Bücherrad

Dies ist eine schöne künstliche Maschine, die sehr nützlich ist, weil man mit ihr in einer grossen Menge Bücher blättern kann, ohne sich von der Stelle zu bewegen.

So beschreibt der italienische Ingenieur Agostino Ramelli 1588 das von ihm erfundene Bücherrad. Diese Lesemaschine sieht ein bisschen aus wie ein Wasserrad für Bücher. Es besteht aus einem Holzgestell und zwei mannshohen Radscheiben. Dazwischen befinden sich acht Lesepulte, die von Zahnrädern so bewegt werden, dass die aufgeschlagenen Bücher ihre Neigung stets behalten und nicht zu Boden fallen. Auf diese Weise kann ein Leser durch einfaches Drehen zwischen verschiedenen Bänden und Textstellen hin und her springen – das Bücherrad gilt deshalb auch als eine Art Kindle des 16. Jahrhunderts.

Das Bücherrad wird im 700-Seiten-Wälzer mit dem Titel «Die verschiedenen und kunstvollen Maschinen des Capitano Agostino Ramelli» als einer von insgesamt 195 Apparaten beschrieben und abgebildet. Im Grunde war das Bücherrad unnötig kompliziert: Solche epizyklischen Getriebe waren bis dahin nur in astronomischen Uhren verbaut worden. Vermutlich auch deshalb hat Ramelli selbst nie ein solches Bücherrad gebaut, es ging ihm vor allem darum, sein mathematisches Genie unter Beweis zu stellen.

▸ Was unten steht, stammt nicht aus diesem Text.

Inositol phosphate metabolism in Rickettsia prowazekii str. Madrid E
Subsystem of KBase model GCF_000195735.1, a genome-scale metabolic model of Rickettsia prowazekii str. Madrid E. It holds 3 reactions and 1 gene.
The model file names no subsystems; reactions are grouped by the subsystem or pathway that their identifiers have in BiGG, VMH, KEGG or MetaCyc.

1. 1D-myo-Inositol 4-phosphate phosphohydrolase (rxn00882_c0), EC 3.1.3.25
   H2O + Inositol 4-phosphate → Phosphate + L-Inositol  (cytosol)
   Genes: RP239

2. myo-Inositol-1-phosphate synthase (rxn00609_c0)
   D-glucose-6-phosphate → Inositol 1-phosphate  (cytosol)

3. 1D-myo-Inositol 1-phosphate phosphohydrolase (rxn00881_c0), EC 3.1.3.25
   H2O + Inositol 1-phosphate → Phosphate + L-Inositol  (cytosol)
   Genes: RP239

Ob es Bücherräder tatsächlich gegeben hat, ist nicht bekannt, doch aufwändige Nachbauten sind in einer ganzen Reihe europäischer Museen zu sehen.

Butterfield, Stewart

Es war 1999, da hatte der damals 26-jährige Philosoph Stewart Butterfield eine Wut im Bauch. Es war die Zeit, als man die Bytes noch einzeln durch die Leitung rieseln hörte, und Butterfield wartete mal wieder endlos auf das Laden einer Webseite. Ursache der epischen Ladezeiten war die immer schlampigere Internetprogrammierung, die immer schnellere Verbindungen erzwang, die wiederum noch schlampigeres Programmieren zuliessen. Ein Teufelskreis. Also schrieb Butterfield zusammen mit Freund Eric Costello einen Wettbewerb für gute Webseiten aus – welchen Inhalts, war egal. Hauptsache, sie wogen weniger als 5 Kilobytes. Das ist ungefähr die Datenmenge maschinengeschriebenen A4-Seite. Unmöglich? Weit gefehlt: Unter den Einsendungen fanden sich ein funktionsfähiges Schachspiel oder das kleinste Kunstmuseum der Welt.

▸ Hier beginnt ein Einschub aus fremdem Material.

PYRUVATE METABOLISM in an organism or community that the file does not name
Subsystem of AUG15_reduced_model_CF_ZeLa_P8_Bio145 (LewisLabUCSD/iCHO3K), a genome-scale metabolic model of an organism or community that the file does not name. It holds 21 reactions and 32 genes.

1. hydroxyacylglutathione hydrolase, mitochondrial (GLYOXm), EC 3.1.2.6
   h2o + (r)-s-lactoylglutathionate(1-) → H+ + reduced glutathione + (r)-lactate  (mitochondrion)
   Genes: Hagh

2. lactaldehyde dehydrogenase, mitochondrial (LCADim)
   h2o + NAD+ + (s)-lactaldehyde → 2 H+ + NADH + (s)-lactate  (mitochondrion)
   Genes: Aldh6a1 or Aldh5a1 or Aldh4a1 or Aldh18a1 or Aldh2 or Aldh1b1

3. malic enzyme (NADP) (ME2), EC 1.1.1.40
   NADP+ + (s)-malate(2-) → co2 + NADPH + pyruvate  (cytosol)
   Genes: Me1

4. methyglyoxylate synthase 2 (from g3p) (MGSA2)
   glyceraldehyde 3-phosphate → phosphate + methylglyoxal  (cytosol)

5. aldose reductase (methylglyoxal) (ALR2), EC 1.1.1, 1.1.1.-
   H+ + NADPH + methylglyoxal → NADP+ + acetol cytosol  (cytosol)
   Genes: LOC100751755 or Akr1b1 or Akr1a1

6. aldose reductase (acetol) (ALR3)
   H+ + NADPH + acetol cytosol → NADP+ + (s)-propane-1,2-diol  (cytosol)
   Genes: LOC100751755 or Akr1b1 or Akr1a1

7. alcohol dehydrogenase (L-1,2-propanediol) (ALCD21_L)
   NAD+ + (s)-propane-1,2-diol → H+ + NADH + (s)-lactaldehyde  (cytosol)
   Genes: LOC100767633 or LOC100756617 or LOC100760081 or LOC100767061 or Adh7 or Adh5 or Adhfe1 or LOC100773005

8. alcohol dehydrogenase (L-lactaldehyde) (ALCD22_L), EC 1.1.1.21, 1.1.1.6, 1.1.1.78
   NAD+ + (s)-lactaldehyde → H+ + NADH + methylglyoxal  (cytosol)
   Genes: LOC100767633 or LOC100756617 or LOC100760081 or LOC100767061 or Adh7 or Adh5 or Adhfe1 or LOC100773005

9. Glyoxylate Reductase (NADP+) (HMR_8501)
   H+ + NADPH + methylglyoxal → NADP+ + (r)-lactaldehyde  (cytosol)
   Genes: Grhpr

10. alcohol dehydrogenase (D-lactaldehyde) (ALCD22_D)
   NAD+ + (r)-lactaldehyde → H+ + NADH + methylglyoxal  (cytosol)
   Genes: LOC100767633 or LOC100756617 or LOC100760081 or LOC100767061 or Adh7 or Adh5 or Adhfe1 or LOC100773005

11. D-lactaldehyde dehydrogenase (LALDD)
   NADP+ + (r)-lactaldehyde ⇌ H+ + NADPH + methylglyoxal  (cytosol)
   Genes: Grhpr

12. D-Lactaldehyde:NAD+ 1-oxidoreductase (LALDO2x), EC 1.1.1.78, 1.1.1.79
   H+ + NADH + methylglyoxal → NAD+ + (r)-lactaldehyde  (cytosol)
   Genes: Akr1b1

13. D-Lactaldehyde:NAD+ oxidoreductase (glutathione-formylating) (LALDO)
   NAD+ + reduced glutathione + (r)-lactaldehyde ⇌ H+ + NADH + (r)-s-lactoylglutathionate(1-)  (cytosol)
   Genes: Adh5

14. hydroxyacylglutathione hydrolase (GLYOX), EC 3.1.2.6
   h2o + (r)-s-lactoylglutathionate(1-) → H+ + reduced glutathione + (r)-lactate  (cytosol)
   Genes: Hagh

15. lactaldehyde dehydrogenase (LCADi_D), EC 1.2.1.23, 1.2.1.3
   h2o + NAD+ + (r)-lactaldehyde → 2 H+ + NADH + (r)-lactate  (cytosol)
   Genes: LOC100756470 or Aldh1a3 or LOC100755596 or LOC100757658 or LOC100757371 or Aldh7a1 or Aldh9a1 or Aldh3b2 or Aldh1a2

16. Propane-1,2-diol:NAD+ 1-oxidoreductase (PPDOx)
   H+ + NADH + (r)-lactaldehyde → NAD+ + (r)-propane-1,2-diol  (cytosol)
   Genes: Akr1b1

17. alcohol dehydrogenase (D-1,2-propanediol) (ALCD21_D), EC 1.1.1.77
   NAD+ + (r)-propane-1,2-diol → H+ + NADH + (r)-lactaldehyde  (cytosol)
   Genes: LOC100767633 or LOC100756617 or LOC100760081 or LOC100767061 or Adh7 or Adh5 or Adhfe1 or LOC100773005

18. Propane-1,2-diol:NADP+ 1-oxidoreductase (PPDOy), EC 1.1.1
   H+ + NADPH + (r)-lactaldehyde → NADP+ + (r)-propane-1,2-diol  (cytosol)
   Genes: Akr1a1 or LOC100757262 or Akr1b8 or Akr1b1

19. Propane-1, 2-Diol:NAD+ 1-Oxidoreductase (HMR_3855)
   H+ + NADPH + (s)-lactaldehyde → NADP+ + (r)-propane-1,2-diol  (cytosol)
   Genes: Akr1b1 or Akr1b8

20. lactaldehyde dehydrogenase (LCADi), EC 1.2.1.22
   h2o + NAD+ + (s)-lactaldehyde → 2 H+ + NADH + (s)-lactate  (cytosol)
   Genes: LOC100756470 or Aldh1a3 or LOC100755596 or LOC100757658 or LOC100757371 or Aldh7a1 or Aldh9a1 or Aldh3b2 or Aldh1a2

21. pyruvate carboxylase (PCm), EC 6.4.1.1
   pyruvate + atp c10h12n5o13p3 + bicarbonate → H+ + oxaloacetate + adp c10h12n5o10p2 + phosphate  (mitochondrion)
   Genes: Pc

Drei Jahre später, 2002, folgte Butterfields nächster Streich: ein noch nie dagewesenes Onlinegame, in dem die Spieler virtuelle Landschaften erkunden und miteinander chatten konnten. Das Game war noch in der Testphase, da fiel Butterfield auf, dass die Spieler vor allem eigene Fotos hochluden, um sie anderen zu zeigen. Butterfield roch Lunte, legte das Game auf Eis und entwickelte www.flickr.com. Flickr ist heute die wichtigste Foto-Plattform der Welt, mit mehr als 5 Milliarden hochgeladenen Bildern und Videos.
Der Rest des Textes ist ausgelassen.